## Exercise requirements
The response should consist of the records that follow, repeated exactly.

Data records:
One subsystem of AGORA2 Escherichia coli KTE73, a genome-scale metabolic model of Escherichia coli KTE73, version 2.01: 23 reactions and 39 genes.

- ammonioacetone + H2O + O2 → Hydrogen peroxide + methylglyoxal + Ammonium in the cytosol. Aminoacetone:Oxygen Oxidoreductase (Deaminating) (Flavin-Containing) (EC 1.4.3.21, 1.4.3.4, 1.4.3.6), encoded by A1UI_RS07835.
- L-aspartate + ATP → 4-Phospho-L-aspartate + ADP in the cytosol. aspartate kinase, irreversible, encoded by 1182680.3.4310.peg or 1182680.3.4386.peg or 1182680.3.4824.peg.
- L-Aspartate 4-semialdehyde + NADP+ + phosphate ⇌ 4-Phospho-L-aspartate + H+ + NADPH in the cytosol. aspartate-semialdehyde dehydrogenase (EC 1.2.1.11), encoded by 1182680.3.3755_2.peg.
- Choline + NAD+ → betaine aldehyde + H+ + NADH in the cytosol. choline dehydrogenase (EC 1.1.1.-, 1.1.1.1), encoded by A1UI_RS13125 or (A1UI_RS07420 or A1UI_RS19400 or A1UI_RS08430 or WP_007372189.1 or A1UI_RS13065 or A1UI_RS15755 or A1UI_RS17945 or WP_000855625.1).
- betaine aldehyde + H2O + NAD+ → glycine betaine + 2 H+ + NADH in the cytosol. betaine-aldehyde dehydrogenase (EC 1.2.1.8), encoded by A1UI_RS13120.
- betaine aldehyde + H2O + NADP+ → glycine betaine + 2 H+ + NADPH in the cytosol. betaine-aldehyde dehydrogenase (EC 1.2.1.8), encoded by A1UI_RS13120.
- L-homoserine + NAD+ ⇌ L-Aspartate 4-semialdehyde + H+ + NADH in the cytosol. homoserine dehydrogenase (NADH) (EC 1.1.1.3), encoded by 1182680.3.4310_1.peg or 1182680.3.4824_1.peg.
- L-homoserine + NADP+ ⇌ L-Aspartate 4-semialdehyde + H+ + NADPH in the cytosol. homoserine dehydrogenase (NADPH) (EC 1.1.1.3), encoded by 1182680.3.4310.peg or 1182680.3.4824.peg.
- ATP + L-homoserine → ADP + H+ + O-phosphonato-L-homoserine(2-) in the cytosol. homoserine kinase (EC 2.7.1.39), encoded by 1182680.3.4825_6.peg.
- H2O + O-phosphonato-L-homoserine(2-) → phosphate + L-threonine in the cytosol. Threonine Synthase (EC 4.2.3.1), encoded by 1182680.3.4826.peg.
- L-threonine → Acetaldehyde + Glycine in the cytosol. Threonine aldolase, encoded by 1182680.3.905.peg.
- Glycine + H+ + Lipoylprotein → S-Aminomethyldihydrolipoylprotein + CO2 in the cytosol. glycine-cleavage complex (EC 1.4.4.2), encoded by A1UI_RS00430.
- S-Aminomethyldihydrolipoylprotein + 5,6,7,8-Tetrahydrofolate → Dihydrolipolprotein + 5,10-Methylenetetrahydrofolate + Ammonium in the cytosol. glycine cleavage complex (EC 2.1.2.10), encoded by (A1UI_RS00425 and A1UI_RS00420) or (A1UI_RS02410 or WP_001028614.1).
- Dihydrolipolprotein + NAD+ → H+ + Lipoylprotein + NADH in the cytosol. glycine-cleavage complex (EC 1.8.1.4), encoded by A1UI_RS14710 or (A1UI_RS00425 and A1UI_RS00430) or (unknown gene and A1UI_RS00425 and unknown gene).
- L-serine + 5,6,7,8-Tetrahydrofolate ⇌ Glycine + H2O + 5,10-Methylenetetrahydrofolate in the cytosol. Glycine Hydroxymethyltransferase, Reversible (EC 2.1.2.1), encoded by 1182680.3.2763.peg.
- Acetyl-CoA + Glycine ⇌ L-2-amino-3-oxobutanoic acid + CoA in the cytosol. glycine C-acetyltransferase (EC 2.3.1.29), encoded by 1182680.3.3294_5.peg or 1182680.3.3986_4.peg.
- NAD+ + L-threonine → L-2-amino-3-oxobutanoic acid + H+ + NADH in the cytosol. L-threonine dehydrogenase (EC 1.1.1.103), encoded by 1182680.3.3985.peg.
- L-threonine → 2-Oxobutanoate + Ammonium in the cytosol. L-Threonine Deaminase (EC 4.3.1.19), encoded by 1182680.3.3440_2.peg or 1182680.3.4139_3.peg.
- H2O + H+ + O-Carbamoyl-L-serine ⇌ CO2 + 2 Ammonium + Pyruvate in the cytosol. O-carbamoyl-L-serine ammonia-lyase (decarboxylating; pyruvate-forming), encoded by WP_000626368.1.
- 3-Phospho-D-glycerate + NAD+ ⇌ 3-phosphonatooxypyruvate(3-) + H+ + NADH in the cytosol. 3-Phospho-D-glycerateNAD+ 2-oxidoreductase (EC 1.1.1.95), encoded by 1182680.3.1160.peg or 1182680.3.1613.peg.
- 3-phosphonatooxypyruvate(3-) + L-glutamate → 2-Oxoglutarate + O-Phospho-L-serine in the cytosol. Phosphoserine Transaminase (EC 2.6.1.52), encoded by 1182680.3.985_2.peg.
- H2O + O-Phospho-L-serine → phosphate + L-serine in the cytosol. Phosphoserine Phosphatase (L-Serine) (EC 3.1.3.3), encoded by 1182680.3.4808_4.peg.
- D-serine → Ammonium + Pyruvate in the cytosol. d_Serine deaminase (EC 4.3.1.18), encoded by WP_000426427.1 or A1UI_RS02995.

Genes: A1UI_RS07835, 1182680.3.3755_2.peg, 1182680.3.4310.peg, 1182680.3.4386.peg, 1182680.3.4824.peg, A1UI_RS13120, A1UI_RS13125, A1UI_RS07420, A1UI_RS19400, A1UI_RS08430, WP_007372189.1, A1UI_RS13065, A1UI_RS15755, A1UI_RS17945, WP_000855625.1, A1UI_RS00430, A1UI_RS00425, A1UI_RS00420, A1UI_RS02410, WP_001028614.1, A1UI_RS14710, 1182680.3.2763.peg, 1182680.3.3294_5.peg, 1182680.3.3986_4.peg, 1182680.3.4310_1.peg, 1182680.3.4824_1.peg, 1182680.3.4825_6.peg, WP_000626368.1, 1182680.3.1160.peg, 1182680.3.1613.peg, 1182680.3.985_2.peg, 1182680.3.4808_4.peg, WP_000426427.1, A1UI_RS02995, 1182680.3.905.peg, 1182680.3.3985.peg, 1182680.3.3440_2.peg, 1182680.3.4139_3.peg, 1182680.3.4826.peg

Subsystem: Glycine, serine, alanine, and threonine metabolism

## Answer box
One subsystem of AGORA2 Escherichia coli KTE73, a genome-scale metabolic model of Escherichia coli KTE73, version 2.01: 23 reactions and 39 genes.

- ammonioacetone + H2O + O2 → Hydrogen peroxide + methylglyoxal + Ammonium in the cytosol. Aminoacetone:Oxygen Oxidoreductase (Deaminating) (Flavin-Containing) (EC 1.4.3.21, 1.4.3.4, 1.4.3.6), encoded by A1UI_RS07835.
- L-aspartate + ATP → 4-Phospho-L-aspartate + ADP in the cytosol. aspartate kinase, irreversible, encoded by 1182680.3.4310.peg or 1182680.3.4386.peg or 1182680.3.4824.peg.
- L-Aspartate 4-semialdehyde + NADP+ + phosphate ⇌ 4-Phospho-L-aspartate + H+ + NADPH in the cytosol. aspartate-semialdehyde dehydrogenase (EC 1.2.1.11), encoded by 1182680.3.3755_2.peg.
- Choline + NAD+ → betaine aldehyde + H+ + NADH in the cytosol. choline dehydrogenase (EC 1.1.1.-, 1.1.1.1), encoded by A1UI_RS13125 or (A1UI_RS07420 or A1UI_RS19400 or A1UI_RS08430 or WP_007372189.1 or A1UI_RS13065 or A1UI_RS15755 or A1UI_RS17945 or WP_000855625.1).
- betaine aldehyde + H2O + NAD+ → glycine betaine + 2 H+ + NADH in the cytosol. betaine-aldehyde dehydrogenase (EC 1.2.1.8), encoded by A1UI_RS13120.
- betaine aldehyde + H2O + NADP+ → glycine betaine + 2 H+ + NADPH in the cytosol. betaine-aldehyde dehydrogenase (EC 1.2.1.8), encoded by A1UI_RS13120.
- L-homoserine + NAD+ ⇌ L-Aspartate 4-semialdehyde + H+ + NADH in the cytosol. homoserine dehydrogenase (NADH) (EC 1.1.1.3), encoded by 1182680.3.4310_1.peg or 1182680.3.4824_1.peg.
- L-homoserine + NADP+ ⇌ L-Aspartate 4-semialdehyde + H+ + NADPH in the cytosol. homoserine dehydrogenase (NADPH) (EC 1.1.1.3), encoded by 1182680.3.4310.peg or 1182680.3.4824.peg.
- ATP + L-homoserine → ADP + H+ + O-phosphonato-L-homoserine(2-) in the cytosol. homoserine kinase (EC 2.7.1.39), encoded by 1182680.3.4825_6.peg.
- H2O + O-phosphonato-L-homoserine(2-) → phosphate + L-threonine in the cytosol. Threonine Synthase (EC 4.2.3.1), encoded by 1182680.3.4826.peg.
- L-threonine → Acetaldehyde + Glycine in the cytosol. Threonine aldolase, encoded by 1182680.3.905.peg.
- Glycine + H+ + Lipoylprotein → S-Aminomethyldihydrolipoylprotein + CO2 in the cytosol. glycine-cleavage complex (EC 1.4.4.2), encoded by A1UI_RS00430.
- S-Aminomethyldihydrolipoylprotein + 5,6,7,8-Tetrahydrofolate → Dihydrolipolprotein + 5,10-Methylenetetrahydrofolate + Ammonium in the cytosol. glycine cleavage complex (EC 2.1.2.10), encoded by (A1UI_RS00425 and A1UI_RS00420) or (A1UI_RS02410 or WP_001028614.1).
- Dihydrolipolprotein + NAD+ → H+ + Lipoylprotein + NADH in the cytosol. glycine-cleavage complex (EC 1.8.1.4), encoded by A1UI_RS14710 or (A1UI_RS00425 and A1UI_RS00430) or (unknown gene and A1UI_RS00425 and unknown gene).
- L-serine + 5,6,7,8-Tetrahydrofolate ⇌ Glycine + H2O + 5,10-Methylenetetrahydrofolate in the cytosol. Glycine Hydroxymethyltransferase, Reversible (EC 2.1.2.1), encoded by 1182680.3.2763.peg.
- Acetyl-CoA + Glycine ⇌ L-2-amino-3-oxobutanoic acid + CoA in the cytosol. glycine C-acetyltransferase (EC 2.3.1.29), encoded by 1182680.3.3294_5.peg or 1182680.3.3986_4.peg.
- NAD+ + L-threonine → L-2-amino-3-oxobutanoic acid + H+ + NADH in the cytosol. L-threonine dehydrogenase (EC 1.1.1.103), encoded by 1182680.3.3985.peg.
- L-threonine → 2-Oxobutanoate + Ammonium in the cytosol. L-Threonine Deaminase (EC 4.3.1.19), encoded by 1182680.3.3440_2.peg or 1182680.3.4139_3.peg.
- H2O + H+ + O-Carbamoyl-L-serine ⇌ CO2 + 2 Ammonium + Pyruvate in the cytosol. O-carbamoyl-L-serine ammonia-lyase (decarboxylating; pyruvate-forming), encoded by WP_000626368.1.
- 3-Phospho-D-glycerate + NAD+ ⇌ 3-phosphonatooxypyruvate(3-) + H+ + NADH in the cytosol. 3-Phospho-D-glycerateNAD+ 2-oxidoreductase (EC 1.1.1.95), encoded by 1182680.3.1160.peg or 1182680.3.1613.peg.
- 3-phosphonatooxypyruvate(3-) + L-glutamate → 2-Oxoglutarate + O-Phospho-L-serine in the cytosol. Phosphoserine Transaminase (EC 2.6.1.52), encoded by 1182680.3.985_2.peg.
- H2O + O-Phospho-L-serine → phosphate + L-serine in the cytosol. Phosphoserine Phosphatase (L-Serine) (EC 3.1.3.3), encoded by 1182680.3.4808_4.peg.
- D-serine → Ammonium + Pyruvate in the cytosol. d_Serine deaminase (EC 4.3.1.18), encoded by WP_000426427.1 or A1UI_RS02995.

Genes: A1UI_RS07835, 1182680.3.3755_2.peg, 1182680.3.4310.peg, 1182680.3.4386.peg, 1182680.3.4824.peg, A1UI_RS13120, A1UI_RS13125, A1UI_RS07420, A1UI_RS19400, A1UI_RS08430, WP_007372189.1, A1UI_RS13065, A1UI_RS15755, A1UI_RS17945, WP_000855625.1, A1UI_RS00430, A1UI_RS00425, A1UI_RS00420, A1UI_RS02410, WP_001028614.1, A1UI_RS14710, 1182680.3.2763.peg, 1182680.3.3294_5.peg, 1182680.3.3986_4.peg, 1182680.3.4310_1.peg, 1182680.3.4824_1.peg, 1182680.3.4825_6.peg, WP_000626368.1, 1182680.3.1160.peg, 1182680.3.1613.peg, 1182680.3.985_2.peg, 1182680.3.4808_4.peg, WP_000426427.1, A1UI_RS02995, 1182680.3.905.peg, 1182680.3.3985.peg, 1182680.3.3440_2.peg, 1182680.3.4139_3.peg, 1182680.3.4826.peg

Subsystem: Glycine, serine, alanine, and threonine metabolism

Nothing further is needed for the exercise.